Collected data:
- Opening Delimiter -
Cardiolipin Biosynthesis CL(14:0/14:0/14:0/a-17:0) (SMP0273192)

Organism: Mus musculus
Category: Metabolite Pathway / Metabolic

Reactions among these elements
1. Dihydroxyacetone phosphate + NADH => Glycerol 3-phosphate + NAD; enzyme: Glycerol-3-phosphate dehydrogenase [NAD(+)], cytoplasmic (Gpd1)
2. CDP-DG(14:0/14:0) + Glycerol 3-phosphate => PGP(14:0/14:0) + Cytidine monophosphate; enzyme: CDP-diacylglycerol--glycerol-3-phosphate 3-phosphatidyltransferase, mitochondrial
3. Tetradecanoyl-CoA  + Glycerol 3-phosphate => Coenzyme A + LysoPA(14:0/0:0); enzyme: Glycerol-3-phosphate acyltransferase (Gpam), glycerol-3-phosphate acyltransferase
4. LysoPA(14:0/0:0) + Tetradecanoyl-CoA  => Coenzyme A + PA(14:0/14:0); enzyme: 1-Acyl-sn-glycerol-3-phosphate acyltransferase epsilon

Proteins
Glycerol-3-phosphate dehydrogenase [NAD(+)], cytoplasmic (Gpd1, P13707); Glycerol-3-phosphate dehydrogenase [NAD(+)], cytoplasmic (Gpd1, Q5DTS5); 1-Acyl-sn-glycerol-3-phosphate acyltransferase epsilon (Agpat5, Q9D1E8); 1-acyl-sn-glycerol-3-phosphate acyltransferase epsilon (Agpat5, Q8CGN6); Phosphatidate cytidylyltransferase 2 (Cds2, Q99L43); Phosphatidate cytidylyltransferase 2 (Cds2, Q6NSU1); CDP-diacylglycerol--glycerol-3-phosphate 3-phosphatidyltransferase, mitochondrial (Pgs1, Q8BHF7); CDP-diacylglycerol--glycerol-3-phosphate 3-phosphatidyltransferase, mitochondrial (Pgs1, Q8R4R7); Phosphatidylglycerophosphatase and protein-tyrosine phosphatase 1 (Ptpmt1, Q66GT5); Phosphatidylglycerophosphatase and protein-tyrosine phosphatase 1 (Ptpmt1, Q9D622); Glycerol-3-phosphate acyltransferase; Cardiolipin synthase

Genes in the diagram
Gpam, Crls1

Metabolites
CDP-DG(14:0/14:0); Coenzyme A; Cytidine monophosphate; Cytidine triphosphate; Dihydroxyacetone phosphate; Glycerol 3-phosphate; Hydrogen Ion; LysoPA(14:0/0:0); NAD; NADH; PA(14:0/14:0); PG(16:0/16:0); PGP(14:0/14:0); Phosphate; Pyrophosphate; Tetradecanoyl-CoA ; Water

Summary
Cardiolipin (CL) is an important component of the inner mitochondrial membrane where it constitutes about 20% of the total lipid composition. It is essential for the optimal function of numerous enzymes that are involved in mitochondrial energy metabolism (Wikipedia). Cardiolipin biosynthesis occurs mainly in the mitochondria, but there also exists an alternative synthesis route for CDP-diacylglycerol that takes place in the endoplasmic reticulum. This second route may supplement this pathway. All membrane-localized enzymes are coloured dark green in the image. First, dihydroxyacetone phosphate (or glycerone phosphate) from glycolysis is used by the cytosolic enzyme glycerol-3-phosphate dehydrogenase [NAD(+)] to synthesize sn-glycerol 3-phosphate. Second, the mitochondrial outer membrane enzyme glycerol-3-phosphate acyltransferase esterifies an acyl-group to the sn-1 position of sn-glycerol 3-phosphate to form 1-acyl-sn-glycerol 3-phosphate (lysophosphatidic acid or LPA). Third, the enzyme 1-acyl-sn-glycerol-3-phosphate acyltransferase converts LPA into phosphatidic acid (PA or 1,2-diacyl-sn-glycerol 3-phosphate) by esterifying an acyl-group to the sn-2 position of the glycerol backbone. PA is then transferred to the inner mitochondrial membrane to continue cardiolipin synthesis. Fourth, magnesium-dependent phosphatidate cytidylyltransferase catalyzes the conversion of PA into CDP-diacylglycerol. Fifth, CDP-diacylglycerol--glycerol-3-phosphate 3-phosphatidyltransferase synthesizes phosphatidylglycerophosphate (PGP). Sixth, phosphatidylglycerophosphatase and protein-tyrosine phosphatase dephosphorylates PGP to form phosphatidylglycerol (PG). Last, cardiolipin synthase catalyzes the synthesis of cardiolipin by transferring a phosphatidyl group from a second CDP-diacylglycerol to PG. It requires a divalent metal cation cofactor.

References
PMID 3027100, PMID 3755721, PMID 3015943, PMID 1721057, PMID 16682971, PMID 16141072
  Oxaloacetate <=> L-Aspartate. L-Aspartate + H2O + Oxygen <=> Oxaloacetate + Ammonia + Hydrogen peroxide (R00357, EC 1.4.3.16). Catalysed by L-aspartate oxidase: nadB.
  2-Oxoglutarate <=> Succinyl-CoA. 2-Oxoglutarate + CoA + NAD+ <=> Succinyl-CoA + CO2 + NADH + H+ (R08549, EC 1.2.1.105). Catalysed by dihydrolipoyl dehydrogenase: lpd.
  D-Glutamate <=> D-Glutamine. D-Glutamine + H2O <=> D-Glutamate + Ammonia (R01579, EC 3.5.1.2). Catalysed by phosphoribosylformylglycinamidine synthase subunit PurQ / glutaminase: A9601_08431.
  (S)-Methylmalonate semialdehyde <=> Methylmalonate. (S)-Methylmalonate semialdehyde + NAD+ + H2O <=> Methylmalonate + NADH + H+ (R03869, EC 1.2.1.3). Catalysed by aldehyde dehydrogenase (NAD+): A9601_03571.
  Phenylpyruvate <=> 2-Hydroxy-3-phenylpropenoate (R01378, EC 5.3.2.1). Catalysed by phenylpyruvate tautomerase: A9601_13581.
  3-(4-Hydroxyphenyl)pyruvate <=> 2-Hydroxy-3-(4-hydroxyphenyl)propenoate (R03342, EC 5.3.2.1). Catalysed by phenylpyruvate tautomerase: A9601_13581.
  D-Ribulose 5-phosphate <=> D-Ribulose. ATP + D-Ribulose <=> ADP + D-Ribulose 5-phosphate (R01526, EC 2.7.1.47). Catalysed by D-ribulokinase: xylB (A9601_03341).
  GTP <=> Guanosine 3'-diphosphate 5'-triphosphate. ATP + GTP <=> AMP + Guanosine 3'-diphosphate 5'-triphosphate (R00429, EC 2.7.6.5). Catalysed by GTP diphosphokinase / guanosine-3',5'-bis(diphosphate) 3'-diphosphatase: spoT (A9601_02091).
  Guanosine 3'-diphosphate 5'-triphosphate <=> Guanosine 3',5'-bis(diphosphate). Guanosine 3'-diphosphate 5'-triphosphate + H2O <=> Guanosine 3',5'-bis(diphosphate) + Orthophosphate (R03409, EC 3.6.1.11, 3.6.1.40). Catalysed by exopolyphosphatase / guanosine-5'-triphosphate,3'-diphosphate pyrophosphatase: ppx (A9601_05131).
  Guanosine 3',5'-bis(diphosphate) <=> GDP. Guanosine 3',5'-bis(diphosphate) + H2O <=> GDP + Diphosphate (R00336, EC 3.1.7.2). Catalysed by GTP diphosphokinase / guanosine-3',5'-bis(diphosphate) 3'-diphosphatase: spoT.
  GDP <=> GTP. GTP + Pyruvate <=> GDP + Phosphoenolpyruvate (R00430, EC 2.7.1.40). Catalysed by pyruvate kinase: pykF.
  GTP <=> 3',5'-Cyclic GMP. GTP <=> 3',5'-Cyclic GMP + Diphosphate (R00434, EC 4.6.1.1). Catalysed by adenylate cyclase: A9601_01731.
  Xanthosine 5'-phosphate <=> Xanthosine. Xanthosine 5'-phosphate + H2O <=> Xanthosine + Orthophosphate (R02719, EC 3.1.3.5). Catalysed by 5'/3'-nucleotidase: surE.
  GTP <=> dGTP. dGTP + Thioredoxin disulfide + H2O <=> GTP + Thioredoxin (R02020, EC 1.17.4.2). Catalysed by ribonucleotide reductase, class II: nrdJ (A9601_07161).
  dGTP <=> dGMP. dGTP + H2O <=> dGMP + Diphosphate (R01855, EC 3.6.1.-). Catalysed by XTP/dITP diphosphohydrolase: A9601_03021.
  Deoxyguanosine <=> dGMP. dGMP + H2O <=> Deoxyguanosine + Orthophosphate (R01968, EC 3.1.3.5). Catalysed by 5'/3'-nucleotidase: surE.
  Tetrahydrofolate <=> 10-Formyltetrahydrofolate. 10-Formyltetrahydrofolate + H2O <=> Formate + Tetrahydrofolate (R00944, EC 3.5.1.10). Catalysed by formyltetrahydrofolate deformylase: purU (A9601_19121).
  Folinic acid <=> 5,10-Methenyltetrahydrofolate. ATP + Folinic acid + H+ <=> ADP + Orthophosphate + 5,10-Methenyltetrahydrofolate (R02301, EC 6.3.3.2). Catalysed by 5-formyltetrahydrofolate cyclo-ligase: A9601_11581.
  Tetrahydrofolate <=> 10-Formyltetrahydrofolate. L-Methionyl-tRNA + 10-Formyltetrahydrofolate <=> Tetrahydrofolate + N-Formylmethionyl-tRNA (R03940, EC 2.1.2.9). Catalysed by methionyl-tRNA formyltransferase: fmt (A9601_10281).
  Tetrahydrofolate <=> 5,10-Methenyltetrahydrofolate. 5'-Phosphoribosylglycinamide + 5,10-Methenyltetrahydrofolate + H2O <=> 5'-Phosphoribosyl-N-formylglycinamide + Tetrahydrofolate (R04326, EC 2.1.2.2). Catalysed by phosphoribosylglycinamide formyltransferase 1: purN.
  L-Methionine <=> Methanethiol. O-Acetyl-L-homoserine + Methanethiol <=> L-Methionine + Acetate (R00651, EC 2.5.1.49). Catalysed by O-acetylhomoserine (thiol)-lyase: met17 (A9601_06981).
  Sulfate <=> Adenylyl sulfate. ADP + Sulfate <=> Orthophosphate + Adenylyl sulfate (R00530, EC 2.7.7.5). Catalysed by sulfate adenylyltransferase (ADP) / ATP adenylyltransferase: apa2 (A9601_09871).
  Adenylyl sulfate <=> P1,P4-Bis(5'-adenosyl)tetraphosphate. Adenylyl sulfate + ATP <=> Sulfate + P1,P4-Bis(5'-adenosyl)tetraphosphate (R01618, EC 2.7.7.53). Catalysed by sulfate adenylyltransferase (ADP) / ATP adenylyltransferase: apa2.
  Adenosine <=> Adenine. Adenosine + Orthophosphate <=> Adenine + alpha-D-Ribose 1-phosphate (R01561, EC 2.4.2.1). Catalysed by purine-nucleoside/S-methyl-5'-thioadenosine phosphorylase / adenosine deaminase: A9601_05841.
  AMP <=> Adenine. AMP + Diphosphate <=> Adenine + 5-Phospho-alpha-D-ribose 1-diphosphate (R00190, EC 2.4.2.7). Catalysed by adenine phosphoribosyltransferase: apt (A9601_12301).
- Closing Delimiter -
**TASK REQUIREMENTS:** From the records above, print only the lines between the one holding "(Gpam), glycerol-3-phosphate acyltransferase" and the one holding "4. LysoPA(14:0/0:0) +", inclusive, exactly as they stand.

**TASK RESPONSE:**
3. Tetradecanoyl-CoA  + Glycerol 3-phosphate => Coenzyme A + LysoPA(14:0/0:0); enzyme: Glycerol-3-phosphate acyltransferase (Gpam), glycerol-3-phosphate acyltransferase
4. LysoPA(14:0/0:0) + Tetradecanoyl-CoA  => Coenzyme A + PA(14:0/14:0); enzyme: 1-Acyl-sn-glycerol-3-phosphate acyltransferase epsilon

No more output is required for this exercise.